[Problem description] Every line of the data below should be printed exactly.

- - - - - - -

Organism: Homo sapiens
Category: Metabolite Pathway / Metabolic

Description
A triglyceride (TG, triacylglycerol, TAG, or triacylglyceride) is an ester derived from glycerol and three fatty acids. Triglycerides are the main constituents of body fat in humans and other animals, as well as vegetable fat. They are also present in the blood to enable the bidirectional transference of adipose fat and blood glucose from the liver, and are a major component of human skin oils. (Wikipedia) De novo biosynthesis of triglycerides is also known as the phosphatidic acid pathway, and it is mainly associated with the liver and adipose tissue. All membrane-localized enzymes are coloured dark green in the image. First, dihydroxyacetone phosphate (or glycerone phosphate) from glycolysis is used by the cytosolic enzyme glycerol-3-phosphate dehydrogenase [NAD(+)] to synthesize sn-glycerol 3-phosphate. Second, the mitochondrial outer membrane enzyme glycerol-3-phosphate acyltransferase esterifies an acyl-group to the sn-1 position of sn-glycerol 3-phosphate to form 1-acyl-sn-glycerol 3-phosphate (lysophosphatidic acid or LPA). The next three steps are localized to the endoplasmic reticulum membrane. The enzyme 1-acyl-sn-glycerol-3-phosphate acyltransferase converts LPA into phosphatidic acid (1,2-diacyl-sn-glycerol 3-phosphate) by esterifying an acyl-group to the sn-2 position of the glycerol backbone. Next, magnesium-dependent phosphatidate phosphatase catalyzes the conversion of phosphatidic acid into diacylglycerol. Last, the enzyme diacylglycerol O-acyltransferase synthesizes triacylglycerol from diacylglycerol and a fatty acyl-CoA.

Reactions
1. NADH + Dihydroxyacetone phosphate + Hydrogen Ion => NAD + Glycerol 3-phosphate; catalysed by Glycerol-3-phosphate dehydrogenase [NAD(+)], cytoplasmic (GPD1)
2. Stearoyl-CoA + Glycerol 3-phosphate => Coenzyme A + LPA(18:0/0:0); catalysed by Glycerol-3-phosphate acyltransferase 1, mitochondrial (GPAM)
3. Docosahexaenoyl-CoA + LPA(18:0/0:0) => Coenzyme A + PA(18:0/22:6(4Z,7Z,10Z,13Z,16Z,19Z)); catalysed by 1-acyl-sn-glycerol-3-phosphate acyltransferase alpha (AGPAT1)
4. Water + PA(18:0/22:6(4Z,7Z,10Z,13Z,16Z,19Z)) => DG(18:0/22:6(4Z,7Z,10Z,13Z,16Z,19Z)/0:0) + Phosphate; catalysed by Phosphatidate phosphatase LPIN1 (LPIN1)
5. DG(18:0/22:6(4Z,7Z,10Z,13Z,16Z,19Z)/0:0) + Dihomo-gamma-Linolenoyl-CoA => TG(18:0/22:6(4Z,7Z,10Z,13Z,16Z,19Z)/20:3(8Z,11Z,14Z)) + Coenzyme A; catalysed by Diacylglycerol O-acyltransferase 1 (DGAT1)

Linked pathways
Glycolysis via Dihydroxyacetone phosphate

Proteins
Glycerol-3-phosphate acyltransferase 1, mitochondrial (GPAM, Q9HCL2); Glycerol-3-phosphate dehydrogenase [NAD(+)], cytoplasmic (GPD1, P21695); 1-acyl-sn-glycerol-3-phosphate acyltransferase alpha (AGPAT1, Q99943); Diacylglycerol O-acyltransferase 1 (DGAT1, O75907); Phosphatidate phosphatase LPIN1 (LPIN1, Q14693)

Metabolites
Coenzyme A; DG(18:0/22:6(4Z,7Z,10Z,13Z,16Z,19Z)/0:0); Dihomo-gamma-Linolenoyl-CoA; Dihydroxyacetone phosphate; Docosahexaenoyl-CoA; Glycerol 3-phosphate; Hydrogen Ion; LPA(18:0/0:0); NAD; NADH; PA(18:0/22:6(4Z,7Z,10Z,13Z,16Z,19Z)); Phosphate; Stearoyl-CoA; TG(18:0/22:6(4Z,7Z,10Z,13Z,16Z,19Z)/20:3(8Z,11Z,14Z)); Water

References
PMID 18238778, PMID 21873652, PMID 16214399, PMID 8944226, PMID 24549054, PMID 7772607, PMID 14702039, PMID 17974005

Pathway: De Novo Triacylglycerol Biosynthesis TG(18:0/22:6(4Z,7Z,10Z,13Z,16Z,19Z)/20:3(8Z,11Z,14Z)) (SMP0033034, PW033936)
# De Novo Triacylglycerol Biosynthesis TG(a-25:0/i-14:0/a-17:0) (SMP0147097, PW148766)

Organism: Mus musculus
Category: Metabolite Pathway / Metabolic
Propagated by homology from PW040235

## Description
A triglyceride (TG, triacylglycerol, TAG, or triacylglyceride) is an ester derived from glycerol and three fatty acids. Triglycerides are the main constituents of body fat in humans and other animals, as well as vegetable fat. They are also present in the blood to enable the bidirectional transference of adipose fat and blood glucose from the liver, and are a major component of human skin oils. (Wikipedia) De novo biosynthesis of triglycerides is also known as the phosphatidic acid pathway, and it is mainly associated with the liver and adipose tissue. All membrane-localized enzymes are coloured dark green in the image. First, dihydroxyacetone phosphate (or glycerone phosphate) from glycolysis is used by the cytosolic enzyme glycerol-3-phosphate dehydrogenase [NAD(+)] to synthesize sn-glycerol 3-phosphate. Second, the mitochondrial outer membrane enzyme glycerol-3-phosphate acyltransferase esterifies an acyl-group to the sn-1 position of sn-glycerol 3-phosphate to form 1-acyl-sn-glycerol 3-phosphate (lysophosphatidic acid or LPA). The next three steps are localized to the endoplasmic reticulum membrane. The enzyme 1-acyl-sn-glycerol-3-phosphate acyltransferase converts LPA into phosphatidic acid (1,2-diacyl-sn-glycerol 3-phosphate) by esterifying an acyl-group to the sn-2 position of the glycerol backbone. Next, magnesium-dependent phosphatidate phosphatase catalyzes the conversion of phosphatidic acid into diacylglycerol. Last, the enzyme diacylglycerol O-acyltransferase synthesizes triacylglycerol from diacylglycerol and a fatty acyl-CoA.

## Reactions among these elements
1. Dihydroxyacetone phosphate + NADH => Glycerol 3-phosphate + NAD; enzyme: Glycerol-3-phosphate dehydrogenase [NAD(+)], cytoplasmic (Gpd1)
2. Anteisopentacosanoyl-CoA + Glycerol 3-phosphate => Coenzyme A + LysoPA(a-25:0/0:0); enzyme: Glycerol-3-phosphate acyltransferase (Gpam)
3. LysoPA(a-25:0/0:0) + Isotetradecanoyl-CoA => Coenzyme A + PA(a-25:0/i-14:0); enzyme: 1-Acyl-sn-glycerol-3-phosphate acyltransferase (Agpat2)
4. PA(a-25:0/i-14:0) + Water => DG(a-25:0/i-14:0/0:0) + Phosphate; enzyme: Phosphatidate phosphatase (Lpin1)
5. DG(a-25:0/i-14:0/0:0) + Anteisoheptadecanoyl-CoA => TG(a-25:0/i-14:0/a-17:0) + Coenzyme A; enzyme: Diacylglycerol O-acyltransferase

## Proteins
Glycerol-3-phosphate dehydrogenase [NAD(+)], cytoplasmic (Gpd1, P13707)

## Metabolites
Anteisoheptadecanoyl-CoA; Anteisopentacosanoyl-CoA; Coenzyme A; DG(a-25:0/i-14:0/0:0); Dihydroxyacetone phosphate; Glycerol 3-phosphate; Hydrogen Ion; Isotetradecanoyl-CoA; LysoPA(a-25:0/0:0); NAD; NADH; PA(a-25:0/i-14:0); Phosphate; TG(a-25:0/i-14:0/a-17:0); Water

## References
PMID 3027100, PMID 3755721, PMID 3015943, PMID 1721057, PMID 16682971, PMID 16141072, PMID 9299423, PMID 14656967, PMID 15367102, PMID 11792863, PMID 11138012, PMID 9789033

- - - - - - -

[The answer]
Organism: Homo sapiens
Category: Metabolite Pathway / Metabolic

Description
A triglyceride (TG, triacylglycerol, TAG, or triacylglyceride) is an ester derived from glycerol and three fatty acids. Triglycerides are the main constituents of body fat in humans and other animals, as well as vegetable fat. They are also present in the blood to enable the bidirectional transference of adipose fat and blood glucose from the liver, and are a major component of human skin oils. (Wikipedia) De novo biosynthesis of triglycerides is also known as the phosphatidic acid pathway, and it is mainly associated with the liver and adipose tissue. All membrane-localized enzymes are coloured dark green in the image. First, dihydroxyacetone phosphate (or glycerone phosphate) from glycolysis is used by the cytosolic enzyme glycerol-3-phosphate dehydrogenase [NAD(+)] to synthesize sn-glycerol 3-phosphate. Second, the mitochondrial outer membrane enzyme glycerol-3-phosphate acyltransferase esterifies an acyl-group to the sn-1 position of sn-glycerol 3-phosphate to form 1-acyl-sn-glycerol 3-phosphate (lysophosphatidic acid or LPA). The next three steps are localized to the endoplasmic reticulum membrane. The enzyme 1-acyl-sn-glycerol-3-phosphate acyltransferase converts LPA into phosphatidic acid (1,2-diacyl-sn-glycerol 3-phosphate) by esterifying an acyl-group to the sn-2 position of the glycerol backbone. Next, magnesium-dependent phosphatidate phosphatase catalyzes the conversion of phosphatidic acid into diacylglycerol. Last, the enzyme diacylglycerol O-acyltransferase synthesizes triacylglycerol from diacylglycerol and a fatty acyl-CoA.

Reactions
1. NADH + Dihydroxyacetone phosphate + Hydrogen Ion => NAD + Glycerol 3-phosphate; catalysed by Glycerol-3-phosphate dehydrogenase [NAD(+)], cytoplasmic (GPD1)
2. Stearoyl-CoA + Glycerol 3-phosphate => Coenzyme A + LPA(18:0/0:0); catalysed by Glycerol-3-phosphate acyltransferase 1, mitochondrial (GPAM)
3. Docosahexaenoyl-CoA + LPA(18:0/0:0) => Coenzyme A + PA(18:0/22:6(4Z,7Z,10Z,13Z,16Z,19Z)); catalysed by 1-acyl-sn-glycerol-3-phosphate acyltransferase alpha (AGPAT1)
4. Water + PA(18:0/22:6(4Z,7Z,10Z,13Z,16Z,19Z)) => DG(18:0/22:6(4Z,7Z,10Z,13Z,16Z,19Z)/0:0) + Phosphate; catalysed by Phosphatidate phosphatase LPIN1 (LPIN1)
5. DG(18:0/22:6(4Z,7Z,10Z,13Z,16Z,19Z)/0:0) + Dihomo-gamma-Linolenoyl-CoA => TG(18:0/22:6(4Z,7Z,10Z,13Z,16Z,19Z)/20:3(8Z,11Z,14Z)) + Coenzyme A; catalysed by Diacylglycerol O-acyltransferase 1 (DGAT1)

Linked pathways
Glycolysis via Dihydroxyacetone phosphate

Proteins
Glycerol-3-phosphate acyltransferase 1, mitochondrial (GPAM, Q9HCL2); Glycerol-3-phosphate dehydrogenase [NAD(+)], cytoplasmic (GPD1, P21695); 1-acyl-sn-glycerol-3-phosphate acyltransferase alpha (AGPAT1, Q99943); Diacylglycerol O-acyltransferase 1 (DGAT1, O75907); Phosphatidate phosphatase LPIN1 (LPIN1, Q14693)

Metabolites
Coenzyme A; DG(18:0/22:6(4Z,7Z,10Z,13Z,16Z,19Z)/0:0); Dihomo-gamma-Linolenoyl-CoA; Dihydroxyacetone phosphate; Docosahexaenoyl-CoA; Glycerol 3-phosphate; Hydrogen Ion; LPA(18:0/0:0); NAD; NADH; PA(18:0/22:6(4Z,7Z,10Z,13Z,16Z,19Z)); Phosphate; Stearoyl-CoA; TG(18:0/22:6(4Z,7Z,10Z,13Z,16Z,19Z)/20:3(8Z,11Z,14Z)); Water

References
PMID 18238778, PMID 21873652, PMID 16214399, PMID 8944226, PMID 24549054, PMID 7772607, PMID 14702039, PMID 17974005

Pathway: De Novo Triacylglycerol Biosynthesis TG(18:0/22:6(4Z,7Z,10Z,13Z,16Z,19Z)/20:3(8Z,11Z,14Z)) (SMP0033034, PW033936)
# De Novo Triacylglycerol Biosynthesis TG(a-25:0/i-14:0/a-17:0) (SMP0147097, PW148766)

Organism: Mus musculus
Category: Metabolite Pathway / Metabolic
Propagated by homology from PW040235

## Description
A triglyceride (TG, triacylglycerol, TAG, or triacylglyceride) is an ester derived from glycerol and three fatty acids. Triglycerides are the main constituents of body fat in humans and other animals, as well as vegetable fat. They are also present in the blood to enable the bidirectional transference of adipose fat and blood glucose from the liver, and are a major component of human skin oils. (Wikipedia) De novo biosynthesis of triglycerides is also known as the phosphatidic acid pathway, and it is mainly associated with the liver and adipose tissue. All membrane-localized enzymes are coloured dark green in the image. First, dihydroxyacetone phosphate (or glycerone phosphate) from glycolysis is used by the cytosolic enzyme glycerol-3-phosphate dehydrogenase [NAD(+)] to synthesize sn-glycerol 3-phosphate. Second, the mitochondrial outer membrane enzyme glycerol-3-phosphate acyltransferase esterifies an acyl-group to the sn-1 position of sn-glycerol 3-phosphate to form 1-acyl-sn-glycerol 3-phosphate (lysophosphatidic acid or LPA). The next three steps are localized to the endoplasmic reticulum membrane. The enzyme 1-acyl-sn-glycerol-3-phosphate acyltransferase converts LPA into phosphatidic acid (1,2-diacyl-sn-glycerol 3-phosphate) by esterifying an acyl-group to the sn-2 position of the glycerol backbone. Next, magnesium-dependent phosphatidate phosphatase catalyzes the conversion of phosphatidic acid into diacylglycerol. Last, the enzyme diacylglycerol O-acyltransferase synthesizes triacylglycerol from diacylglycerol and a fatty acyl-CoA.

## Reactions among these elements
1. Dihydroxyacetone phosphate + NADH => Glycerol 3-phosphate + NAD; enzyme: Glycerol-3-phosphate dehydrogenase [NAD(+)], cytoplasmic (Gpd1)
2. Anteisopentacosanoyl-CoA + Glycerol 3-phosphate => Coenzyme A + LysoPA(a-25:0/0:0); enzyme: Glycerol-3-phosphate acyltransferase (Gpam)
3. LysoPA(a-25:0/0:0) + Isotetradecanoyl-CoA => Coenzyme A + PA(a-25:0/i-14:0); enzyme: 1-Acyl-sn-glycerol-3-phosphate acyltransferase (Agpat2)
4. PA(a-25:0/i-14:0) + Water => DG(a-25:0/i-14:0/0:0) + Phosphate; enzyme: Phosphatidate phosphatase (Lpin1)
5. DG(a-25:0/i-14:0/0:0) + Anteisoheptadecanoyl-CoA => TG(a-25:0/i-14:0/a-17:0) + Coenzyme A; enzyme: Diacylglycerol O-acyltransferase

## Proteins
Glycerol-3-phosphate dehydrogenase [NAD(+)], cytoplasmic (Gpd1, P13707)

## Metabolites
Anteisoheptadecanoyl-CoA; Anteisopentacosanoyl-CoA; Coenzyme A; DG(a-25:0/i-14:0/0:0); Dihydroxyacetone phosphate; Glycerol 3-phosphate; Hydrogen Ion; Isotetradecanoyl-CoA; LysoPA(a-25:0/0:0); NAD; NADH; PA(a-25:0/i-14:0); Phosphate; TG(a-25:0/i-14:0/a-17:0); Water

## References
PMID 3027100, PMID 3755721, PMID 3015943, PMID 1721057, PMID 16682971, PMID 16141072, PMID 9299423, PMID 14656967, PMID 15367102, PMID 11792863, PMID 11138012, PMID 9789033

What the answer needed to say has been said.